Task brief: Scan the records beneath this line for the line holding "HSPD1 mRNA (PMID 30005195)" and the line holding "IL10 mRNA (PMID 30005195)", then transcribe exactly those two and all lines between.

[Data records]
Air Pollutants
Gallus gallus, Comparative Toxicogenomics Database, MeSH D000393

Interactions in context:
- [Air Pollutants results in increased abundance of Hydrogen Sulfide] which results in increased expression of CYBB mRNA (PMID 30005195)
- [Air Pollutants results in increased abundance of Hydrogen Sulfide] which results in increased expression of CYBB protein (PMID 30005195)
- [Air Pollutants results in increased abundance of Hydrogen Sulfide] which results in increased expression of DNAJC2 mRNA (PMID 30005195)
- [Air Pollutants results in increased abundance of Hydrogen Sulfide] which results in decreased expression of HK2 mRNA (PMID 30005195)
- [Air Pollutants results in increased abundance of Hydrogen Sulfide] which results in decreased expression of HK2 protein (PMID 30005195)
- [Air Pollutants results in increased abundance of Hydrogen Sulfide] which results in increased expression of HSPA2 mRNA (PMID 30005195)
- [Air Pollutants results in increased abundance of Hydrogen Sulfide] which results in increased expression of HSPB1 mRNA (PMID 30005195)
- [Air Pollutants results in increased abundance of Hydrogen Sulfide] which results in increased expression of HSPD1 mRNA (PMID 30005195)
- [Air Pollutants results in increased abundance of Hydrogen Sulfide] which results in decreased expression of IFNG mRNA (PMID 30005195)
- [Air Pollutants results in increased abundance of Hydrogen Sulfide] which results in decreased expression of IL10 mRNA (PMID 30005195)
- [Air Pollutants results in increased abundance of Hydrogen Sulfide] which results in increased expression of IL17A mRNA (PMID 30005195)
- [Air Pollutants results in increased abundance of Hydrogen Sulfide] which results in increased expression of IL1B mRNA (PMID 30005195)
- [Air Pollutants results in increased abundance of Hydrogen Sulfide] which results in decreased expression of IL2 mRNA (PMID 30005195)
- [Air Pollutants results in increased abundance of Hydrogen Sulfide] which results in decreased expression of IL4 mRNA (PMID 30005195)
- [Air Pollutants results in increased abundance of Hydrogen Sulfide] which results in increased expression of IL6 mRNA (PMID 30005195)
- [Air Pollutants results in increased abundance of Hydrogen Sulfide] which results in increased expression of IL8L2 mRNA (PMID 30005195)
- [Air Pollutants results in increased abundance of Hydrogen Sulfide] which results in increased expression of NFKB1 mRNA (PMID 30005195)
- [Air Pollutants results in increased abundance of Hydrogen Sulfide] which results in increased expression of NOS2 mRNA (PMID 30005195)
- [Air Pollutants results in increased abundance of Hydrogen Sulfide] which results in increased expression of NOS2 protein (PMID 30005195)
- [Air Pollutants results in increased abundance of Hydrogen Sulfide] which results in decreased expression of PDHX mRNA (PMID 30005195)
- [Air Pollutants results in increased abundance of Hydrogen Sulfide] which results in decreased expression of PDHX protein (PMID 30005195)
- [Air Pollutants results in increased abundance of Hydrogen Sulfide] which results in increased expression of PTGS2 mRNA (PMID 30005195)
- [Air Pollutants results in increased abundance of Hydrogen Sulfide] which results in increased expression of PTGS2 protein (PMID 30005195)
- [Air Pollutants results in increased abundance of Hydrogen Sulfide] which results in decreased expression of SDHB mRNA (PMID 30005195)
- [Air Pollutants results in increased abundance of Hydrogen Sulfide] which results in decreased expression of SDHB protein (PMID 30005195)
- [Air Pollutants results in increased abundance of Hydrogen Sulfide] which results in increased expression of TNF mRNA (PMID 30005195)
- [Air Pollutants results in increased abundance of Hydrogen Sulfide] which results in decreased expression of UCP3 mRNA (PMID 30005195)
- [Air Pollutants results in increased abundance of Hydrogen Sulfide] which results in decreased expression of UCP3 protein (PMID 30005195)

Effects on cell and tissue processes:
- [[Air Pollutants results in increased abundance of Particulate Matter] which co-treated with OVAL protein] results in increased eosinophil migration, in Nasal Mucosa (PMID 29679058)
- [Air Pollutants results in increased abundance of Hydrogen Sulfide] which results in increased inflammatory response, in Blood, Lymphocytes (PMID 30005195)
- [Air Pollutants results in increased abundance of Hydrogen Sulfide] which results in increased reactive oxygen species biosynthetic process, in Blood, Lymphocytes (PMID 30005195)
High expression of peroxisomal D-bifunctional protein in cytosol regulates apoptosis and energy metabolism of hepatocellular carcinoma cells via PI3K/AKT pathway
High expression of peroxisomal D-bifunctional protein in cytosol regulates apoptosis and energy metabolism of hepatocellular carcinoma cells via PI3K/AKT pathway. Nan Zhang, et al. Am J Cancer Res. 2023;13(5):1884-1903. PMC10244096, F7

Diagram of the role of DBP upregulation in HCC cell proliferation. Cytosolic DBP activates the PI3K/Akt signaling pathway, which induces the phosphorylation of FOXO3a, GSK3β, and DBP. Phosphorylated DBP can enter mitochondria, but its role is unknown. Phosphorylated FOXO3a and GSK3β promote the proliferation of HCC cells by downregulating Bim to inhibit cell apoptosis and activating GS and respiratory chain complex III to elevate glycogen and ATP levels, respectively. DBP in peroxisome is also necessary for HCC cell proliferation, independent of the PI3K/Akt signaling pathway.

Text mining of the figure suggests these Homo sapiens genes: DBP, GC, HSD17B4, BCL2L11, GNAS, GNAL, PIK3CA, PIK3CB, PIK3CD, PIK3CG, PIK3R3, PIK3R4, PIK3R5, PIK3R6, PIK3R1, PIK3R2, AKT1, AKT2, AKT3, ATP8A2
Activated targets (155):
- A2M: ExTRI2 (2 up, 0 down); PMID 24988463
- ADIPOQ: ExTRI2; PMID 33359123
- ADORA1: ExTRI2; PMID 37083538
- ANGPT1: ExTRI2 (2 up, 0 down); PMID 10395786
- AQP1: ExTRI2 (7 up, 1 down); PMID 26923194, 34476932, 31254364
- ARC: ExTRI2; PMID 32393578
- ARHGEF25: ExTRI2; PMID 22449701
- ARR3: ExTRI2; PMID 28017720
- ART1: ExTRI2; PMID 18939989
- ASCL1 (achaete-scute family bHLH transcription factor 1): ExTRI2 (3 up, 0 down); PMID 10781804, 17728141
- AUTS2: ExTRI2; PMID 27322685
- BACE2: ExTRI2; PMID 35130621
- BCL2: ExTRI2; PMID 31167905, 35536646
- BCO1: ExTRI2, Pavlidis2021 (2 up, 0 down); PMID 16504037
- BDNF: ExTRI2 (2 up, 0 down); PMID 22973001, 32393578
- BGLAP: ExTRI2, Pavlidis2021 (3 up, 0 down); PMID 21652706
- BMP2 (bone morphogenetic protein 2): ExTRI2, GEREDB; PMID 20412016
- BMP4: ExTRI2; PMID 17003108
- CALR: ExTRI2, Pavlidis2021 (2 up, 0 down); PMID 15998798, 16546685
- CCND1: ExTRI2; PMID 25448741
- CD14 (CD14 molecule): ExTRI2 (2 up, 0 down); PMID 25448741
- CDKL5: ExTRI2, TRRUST, SIGNOR, GEREDB (6 up, 0 down); PMID 20513142, 22670137
- CDKN1B: ExTRI2; PMID 25448741
- CEBPB: ExTRI2; PMID 25448741
- CKM (creatine kinase, M-type): ExTRI2, GOA, Pavlidis2021 (2 up, 0 down); PMID 8668199, 15040454, 15930130
- CLSTN2: ExTRI2; PMID 17341303
- COL2A1: Pavlidis2021; PMID 21652706
- COLQ (collagen like tail subunit of asymmetric acetylcholinesterase): ExTRI2 (2 up, 0 down); PMID 18718538
- COX5A (cytochrome c oxidase subunit 5A): ExTRI2; PMID 38042445
- COX6A1 (cytochrome c oxidase subunit 6A1): ExTRI2; PMID 38042445
- CPT1B: ExTRI2, TRRUST, SIGNOR, NTNU Curated, DoRothEA_A (6 up, 1 down); PMID 15356291, 25213552
- CSRP3: ExTRI2, NTNU Curated (5 up, 0 down); PMID 18987887
- CTNNA3: ExTRI2, SIGNOR (3 up, 0 down); PMID 21598020, 15302915
- CXCR4: ExTRI2 (2 up, 0 down); PMID 33425898
- CXCR5: ExTRI2; PMID 27909439
- DCTN6: ExTRI2; PMID 25448741
- DES: ExTRI2, TFactS, Pavlidis2021 (8 up, 0 down); PMID 8062833, 27292777, 8626009, 10207130
- DLX5 (distal-less homeobox 5): ExTRI2, GEREDB, Pavlidis2021 (3 up, 0 down); PMID 17420000
- DLX6: ExTRI2, GEREDB, Pavlidis2021 (3 up, 0 down); PMID 17420000
- EGR1: ExTRI2; PMID 32714604
- ERRFI1: ExTRI2 (2 up, 0 down); PMID 29714661
- FMN1: ExTRI2; PMID 36014574
- FOS: ExTRI2, NTNU Curated (4 up, 0 down); PMID 11846562, 31474861, 33424022
- FPGT-TNNI3K: GEREDB; PMID 18021318
- FRZB: ExTRI2, Pavlidis2021; PMID 22161640
- FSD1: ExTRI2; PMID 23055528
- GATA4: ExTRI2 (3 up, 0 down); PMID 36188117, 17003108, 26626177
- GJA1: ExTRI2; PMID 36188117
- GRIN1: ExTRI2, NTNU Curated (3 up, 0 down); PMID 9748305
- HAND2: ExTRI2, GEREDB; PMID 17420000
- HAPLN1: ExTRI2; PMID 23468913
- HCN4: ExTRI2, Pavlidis2021 (2 up, 0 down); PMID 23085412, 31751569
- HIF1A: ExTRI2; PMID 32605607
- HJV: ExTRI2, GEREDB (2 up, 0 down); PMID 20858542
- HLA-C: ExTRI2; PMID 36188117
- IBSP: ExTRI2, Pavlidis2021 (2 up, 0 down); PMID 21652706, 32195247, 38042445, 30980110
- ICOS: ExTRI2; PMID 34290714
- IL10: ExTRI2 (2 up, 0 down); PMID 34290714, 34476932
- IL12A: ExTRI2 (2 up, 0 down); PMID 35194174
- IL7R: ExTRI2; PMID 35536646
- IRF4: ExTRI2; PMID 26660426, 33298918
- ISL1: ExTRI2; PMID 25522363
- JAG1: ExTRI2; PMID 29501773
- JCHAIN: ExTRI2, NTNU Curated, Pavlidis2021 (2 up, 0 down); PMID 9748293, 19467243
- JUN (Jun proto-oncogene, AP-1 transcription factor subunit): ExTRI2, TRRUST, GOA, SIGNOR, Pavlidis2021, DoRothEA_A (16 up, 4 down); PMID 10523670, 12054430, 10849446, 7760790, 9069290, 9252389, 14515274, 11877423 and 3 more
- KCNN3: ExTRI2; PMID 33186592
- KLF2: ExTRI2, DoRothEA_A (10 up, 0 down); PMID 25474999, 35729843, 26195219, 28751752, 25054639, 19696400, 16166637, 18792406 and 1 more
- KLF4: ExTRI2; PMID 24797675, 26612856
- LDLR: ExTRI2; PMID 28878225
- LEF1: Pavlidis2021; PMID 22161640
- LMOD3: ExTRI2 (2 up, 0 down); PMID 25774500, 27632998
- LRRC10: ExTRI2; PMID 21345312
- MAPK7: TRRUST; PMID 11158308
- MATN1: ExTRI2; PMID 9614136
- MB: ExTRI2 (2 up, 0 down); PMID 11279187, 16419034, 22361433
- MECP2: ExTRI2, TRRUST, SIGNOR, GEREDB (6 up, 0 down); PMID 20513142, 22670137
- MEF2A: ExTRI2 (3 up, 0 down); PMID 7679508, 11904443, 7700509
- MFGE8: ExTRI2; PMID 36939201
- MIR133B: ExTRI2; PMID 34184741
- MIR206 (microRNA 206): ExTRI2 (2 up, 0 down); PMID 32605607, 23055528
- MIRLET7C: ExTRI2 (2 up, 0 down); PMID 32960786
- MMP13 (matrix metallopeptidase 13): ExTRI2 (4 up, 0 down); PMID 28973134
- MMP20: ExTRI2, Pavlidis2021 (6 up, 0 down); PMID 24495128
- MOV10L1: ExTRI2 (2 up, 0 down); PMID 11397016
- MSTN: ExTRI2 (6 up, 0 down); PMID 22342668, 23185892
- MYC: ExTRI2 (4 up, 0 down); PMID 31167905, 33298918
- MYF6: ExTRI2, SIGNOR (4 up, 0 down); PMID 7739551, 9056635, 7852366
- MYH1: SIGNOR, Pavlidis2021 (3 up, 0 down); PMID 15728583, 17210568
- MYH10: SIGNOR (2 up, 0 down); PMID 15728583
- MYH2: SIGNOR (2 up, 0 down); PMID 15728583
- MYH6: ExTRI2, GEREDB (3 up, 0 down); PMID 15485823, 36167810, 34146546
- MYH7: ExTRI2 (4 up, 0 down); PMID 35406681, 27796324, 20923879, 12593764, 34146546
- MYL1: ExTRI2; PMID 19129464
- MYL11: ExTRI2; PMID 8674419
- MYL2: ExTRI2 (5 up, 0 down); PMID 7760795, 8589760
- MYOCD: ExTRI2 (4 up, 0 down); PMID 20675376, 18314011, 17021041, 22275376, 36610028
- MYOD1: ExTRI2 (2 up, 0 down); PMID 10617583, 22279050, 10973962
- MYOG: ExTRI2, GEREDB, Pavlidis2021 (10 up, 0 down); PMID 10617583, 18086704, 32736694, 33826201, 15546868, 9488475, 20498275, 8392225 and 5 more
- MYOM1: Pavlidis2021 (2 up, 0 down); PMID 17875930
- MYOM2: ExTRI2, Pavlidis2021 (2 up, 0 down); PMID 17875930, 27292777
- MYOZ2: Pavlidis2021; PMID 17341303
- NAMPT: ExTRI2 (5 up, 0 down); PMID 23888946, 31598701
- NDUFA13: ExTRI2; PMID 38042445
- NDUFB5: ExTRI2; PMID 38042445
- NDUFB9: ExTRI2; PMID 38042445
- NDUFS3: ExTRI2; PMID 38042445
- NDUFV2: ExTRI2; PMID 38042445
- NFATC1: ExTRI2 (2 up, 0 down); PMID 33424022
- NFE2L2: ExTRI2; PMID 29743487
- NKX2-5: ExTRI2 (2 up, 0 down); PMID 36188117, 17003108, 23165293
- NOS3: ExTRI2; PMID 34363795
- NPPA: ExTRI2 (9 up, 0 down); PMID 18314011, 15485823, 10790371, 19654000, 20041152, 27796324, 12593764, 34146546
- NPY: ExTRI2; PMID 23832106
- NR4A1: ExTRI2, TRRUST, GEREDB, DoRothEA_A (10 up, 5 down); PMID 18079734, 24694307, 20197093, 37539861, 27966542, 23536182, 36283176, 26647388 and 2 more
- NRF1: ExTRI2; PMID 26897085
- NRG1: ExTRI2; PMID 27966542
- OPN1LW (opsin 1, long wave sensitive): Pavlidis2021; PMID 21715356
- PECAM1: ExTRI2 (2 up, 0 down); PMID 33425898
- PLXNA4: ExTRI2; PMID 30735130
- PPARGC1A: ExTRI2, GEREDB, Pavlidis2021 (10 up, 0 down); PMID 19553684, 12578979, 15151904, 25446185, 20359506, 26897085, 20041152, 19729597
- PTH1R (parathyroid hormone 1 receptor): Pavlidis2021; PMID 21652706
- PTP4A3: ExTRI2, NTNU Curated, Pavlidis2021 (5 up, 0 down); PMID 22073279
- RBFOX3: ExTRI2; PMID 10781804
- RBM4: ExTRI2; PMID 25826570
- RPS6KB1 (ribosomal protein S6 kinase B1): ExTRI2; PMID 20041152
- RUNX2: ExTRI2, Pavlidis2021 (9 up, 0 down); PMID 24692107, 21652706, 30843886, 30643696, 33148508, 28955690
- RYR2: ExTRI2; PMID 34146546
- SCN5A (sodium voltage-gated channel alpha subunit 5): ExTRI2 (3 up, 0 down); PMID 29678826
- SENP1: ExTRI2; PMID 25446185
- SFRP2: ExTRI2, Pavlidis2021; PMID 22161640
- SGCA: Pavlidis2021; PMID 25091331
- SLC22A5: ExTRI2 (3 up, 0 down); PMID 36293168
- SLC2A4: ExTRI2, Pavlidis2021 (10 up, 1 down); PMID 9603935, 26455966, 19321702, 11274399, 10825161, 26453063, 17164432, 37056927 and 5 more
- SLC6A6: ExTRI2; PMID 16318624
- SLC8A1: ExTRI2; PMID 21931829
- SMYD1: ExTRI2, Pavlidis2021 (4 up, 0 down); PMID 15890826
- SNAI1: ExTRI2; PMID 24920580
- SOCS2: ExTRI2; PMID 25858143
- SOST: ExTRI2, TRRUST, DoRothEA_A (10 up, 4 down); PMID 17696759, 25271055, 22161640, 23956082, 38042445, 26361013, 22886088, 25056116 and 3 more
- SOX9: ExTRI2; PMID 35229259
- SP7: Pavlidis2021; PMID 21652706
- TAGLN2: ExTRI2; PMID 36014574
- TCEAL7 (transcription elongation factor A like 7): ExTRI2; PMID 35336819
- TFAM: ExTRI2; PMID 26897085
- TGFB1: ExTRI2; PMID 23467414
- TNFSF11: ExTRI2; PMID 24934156
- TNNI3: ExTRI2, NTNU Curated (2 up, 0 down); PMID 9738004, 28382690
- TNNI3K: ExTRI2, NTNU Curated, Pavlidis2021 (3 up, 0 down); PMID 18021318
- TNNT2: ExTRI2; PMID 31140610, 18951515, 36610028
- TTN: ExTRI2; PMID 36610028, 34146546
- UCP1: ExTRI2; PMID 28288167
- UQCRB: ExTRI2; PMID 38042445
- VEGFA: ExTRI2, TRRUST (2 up, 0 down); PMID 18450586, 10395786
- VIM: ExTRI2 (2 up, 0 down); PMID 9224633, 37762600
- XIRP1: ExTRI2; PMID 16708114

Your solution:
- [Air Pollutants results in increased abundance of Hydrogen Sulfide] which results in increased expression of HSPD1 mRNA (PMID 30005195)
- [Air Pollutants results in increased abundance of Hydrogen Sulfide] which results in decreased expression of IFNG mRNA (PMID 30005195)
- [Air Pollutants results in increased abundance of Hydrogen Sulfide] which results in decreased expression of IL10 mRNA (PMID 30005195)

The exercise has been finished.